The For You page currently consists of two types of playlists for me: Intros to my favorite bands and summaries of the genre that I have been listening to the last 24 hours or the timeframe that I have been listening to. I actually made a "Top Hits of 1979" playlist and listened to it, and the next day, For You suggested a 1979 playlist that was a near-complete subset of mine. Hey, I only just listened to "My Sharona"! Now I made a "R&B Hits" playlist. Now I get "intros" to Marvin Gaye, James Brown and the Temptations with all the hit songs that I have already added to the playlist. How about suggesting R&B/soul/funk artists that are not in my library? For You really places me in a very convenient "taste bubble".

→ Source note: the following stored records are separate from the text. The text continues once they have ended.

Thiamine diphosphate biosynthesis in Saccharomyces cerevisiae RM11-1a

Class: Cofactor biosynthesis. Proteins placed by automatic annotation (unreviewed entries).

Sub-pathway: thiamine diphosphate from thiamine
Step 1 of 1: thiamine diphosphokinase (EC 2.7.6.2). Genes: SCRG_01536 (B3LJI1)
  thiamine + ATP = thiamine diphosphate + AMP + H(+) [RHEA:11576]

Sub-pathway: thiamine phosphate from 4-amino-2-methyl-5-diphosphomethylpyrimidine and 4-methyl-5-(2-phosphoethyl)-thiazole
Step 1 of 1: thiamine phosphate synthase (EC 2.5.1.3); hydroxyethylthiazole kinase (EC 2.7.1.50). Genes: SCRG_02285 (B3LKL6)
  2-[(2R,5Z)-2-carboxy-4-methylthiazol-5(2H)-ylidene]ethyl phosphate + 4-amino-2-methyl-5-(diphosphooxymethyl)pyrimidine + 2 H(+) = thiamine phosphate + CO2 + diphosphate [RHEA:47844]
  2-(2-carboxy-4-methylthiazol-5-yl)ethyl phosphate + 4-amino-2-methyl-5-(diphosphooxymethyl)pyrimidine + 2 H(+) = thiamine phosphate + CO2 + diphosphate [RHEA:47848]
  4-methyl-5-(2-phosphooxyethyl)-thiazole + 4-amino-2-methyl-5-(diphosphooxymethyl)pyrimidine + H(+) = thiamine phosphate + diphosphate [RHEA:22328]
  5-(2-hydroxyethyl)-4-methylthiazole + ATP = 4-methyl-5-(2-phosphooxyethyl)-thiazole + ADP + H(+) [RHEA:24212]

Not placed at a step:
Member. Genes: SCRG_00731 (B3LHB9)
  N(6)-(pyridoxal phosphate)-L-lysyl-[4-amino-5-hydroxymethyl-2-methylpyrimidine phosphate synthase] + L-histidyl-[4-amino-5-hydroxymethyl-2-methylpyrimidine phosphate synthase] + 2 Fe(3+) + 4 H2O = L-lysyl-[4-amino-5-hydroxymethyl-2-methylpyrimidine phosphate synthase] + (2S)-2-amino-5-hydroxy-4-oxopentanoyl-[4-amino-5-hydroxymethyl-2-methylpyrimidine phosphate synthase] + 4-amino-2-methyl-5-(phosphooxymethyl)pyrimidine + 3-oxopropanoate + 2 Fe(2+) + 2 H(+) [RHEA:65756]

The only "new stuff" I currently have in "For You" is a Jacques Lu Cont playlist, and that is a weird choice (though I still prefer weird over "heard it all before"). It would be great to get an indication where these suggestions actually come from.

'Intro To..' is basically 'Greatest Hits', but as a better name.

For me, the 'Intro to...' for artists I already have in my library are disappearing, being replaced with 'Deeper cuts'. I am also getting "Influences' playlist, which is something like what you're on about with the Chicago thing. I'm also getting playlists that are a mix of artists, some i have, some I don't have. In fact, I'm getting a lot of new playlists in the 'For You section that are wildly different to the bog standard 'Intro to' and 'Deep Cuts', that I was getting at launch.

Additionally, the 'New' Section is great, explore that, I've discovered more new music through that than other sections. There's the Editors playlists in there, plus the Curators ones. Some people seem to expect too much of a spoon feeding for this service, which may be a flaw from Apple, but maybe they didn't expect people to be so lazy.....

Actually I just thought "I'll give this a try" and tried with Apple Music and My Music, and clicking "New Station From Artist" causes... nothing.

Do those stations appear somewhere? They're not in Radio or For You tabs. Is this a new bug... I mean feature in 12.2.1?

The stations are under radio, the section that says 'Recently Played', that's on iOS and on iTunes.
 
My musician husband and all of his musician friends would disagree with you.
Well, I never said that all albums are random compilations of whatever songs the artists just happened to have. ;) And even the albums which are, often have at least a stylistic connection and represent where the artist at right now. Sure, there are lots of concept albums which are meant to be listened to in their entirety and albums which were planned out from the beginning. But these are the minority, by far. For example, what's the connection of "Another One Bites the Dust" and "Crazy Little Thing Called Love" to the other songs on Queen's album "The Game"? The songs are so stylistically distinct, that they could have just as well appeared on another album. They were conceived by Deacon and Mercury, respectively, during the recording of the album, not as "These are great for the album" songs but as "These are great" songs, and they were accepted by the band and the producer - that's it. Still, I don't consider the album or the songs as "bad" just because they don't fit into some big master plan.

And for example "Tales of Mystery and Imagination" by the Alan Parsons Project follows a coherent concept, yet I still listen to "The Raven" separately, and I don't feel that it loses any of its musical value without the rest of the album.